HELENA (AP) — Fire crews have contained at least 40 percent of the Jimtown fire that erupted Sunday east of Helena, allowing evacuated residents to return to their homes, officials said Tuesday.
Crews spent the day keeping the fire away from seven houses and a tavern near Canyon Ferry, but fire managers said there was little threat from the blaze.
Jack Kendley, information officer for the Helena National Forest, said if the flames jumped into a gulch near the buildings, crews "could knock it down pretty well."
Still, residents of the homes were put on evacuation watch.
There are about 11 crews on the fire, now measured at about 1,000 acres, assisted by four helicopters, two retardant bombers, 12 engines and several bulldozers.
Crews continued Tuesday to connect the boundaries of the fire, and mop up hot smoldering spots, with special attention on securing a line near the Cave Gulch area that burned in 2000.
The terrain there is steep, so crews were hand digging the lines along the gulch.
Cooler temperatures and little wind Tuesday helped the 11 crews keep a handle on the fire, said Kendley.
"Sometimes, a fire will make a run and go like a gobbler but then it will lay down and we can get a line around it," Kendley said.
The Jimtown fire forced the evacuation of nine residents Sunday along the Jimtown road near Canyon Ferry Reservoir.
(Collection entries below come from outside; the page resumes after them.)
Lactobacillus collinoides strain 237 (Tjmoutinho/Lactobacillus): Butanoate metabolism
Organism: Secundilactobacillus collinoides
5 reactions and 4 genes.
The model file names no subsystems; reactions are grouped by the subsystem or pathway that their identifiers have in BiGG, VMH, KEGG or MetaCyc.

- NAD + BDOH <=> NADH + H+ + ACTN in the cytosol. (R,R)-Butane-2,3-diol:NAD+ oxidoreductase (EC 1.1.1.4), encoded by 33960_._6_._peg_._3557.
- ACTN <=> (S)-Acetoin in the cytosol. (R)-Acetoin racemase (EC 5.1.2.4), encoded by 33960_._6_._peg_._2198.
- NAD + ACTN <=> NADH + H+ + DTYL in the cytosol. Acetoin:NAD+ oxidoreductase (EC 1.1.1.-, 1.1.1.304, 1.1.1.5), encoded by 33960_._6_._peg_._3557.
- NADH + H+ + Butanal <=> NAD + n-Butanol in the cytosol. rxn02527 (EC 1.1.1.-), encoded by 33960_._6_._peg_._708.
- ATP + CoA + Acetoacetate => PPi + AMP + H+ + Acetoacetyl-CoA in the cytosol. Acetoacetate:CoA ligase (AMP-forming) (EC 6.2.1.16), encoded by 33960_._6_._peg_._1097.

No homes were damaged, though, and the evacuees were allowed to return to their homes Tuesday morning.
Power was also restored Monday night to York, a mountain town of about 180 people, which had been without power or phones for more than a day.
Officials have said the fire was human-caused, but an investigation is underway into how exactly it ignited. The Lewis and Clark County Sherriff's office is offering a $5,000 reward on any information.
The Bureau of Land Management was also fighting a 1,000-acre lightning-caused fire 15 miles northeast of Roy. Nine engine crews, three 20-person hand crews, one helicopter and two air tankers are on the fire. Crews burned 250 acres Monday night on the South side of the fire to keep it from moving South.
Crews are also still working on the Blackwall fire 20 miles west of Wisdom, near the Idaho border. Burning in the back country, it is estimated at 350 acres.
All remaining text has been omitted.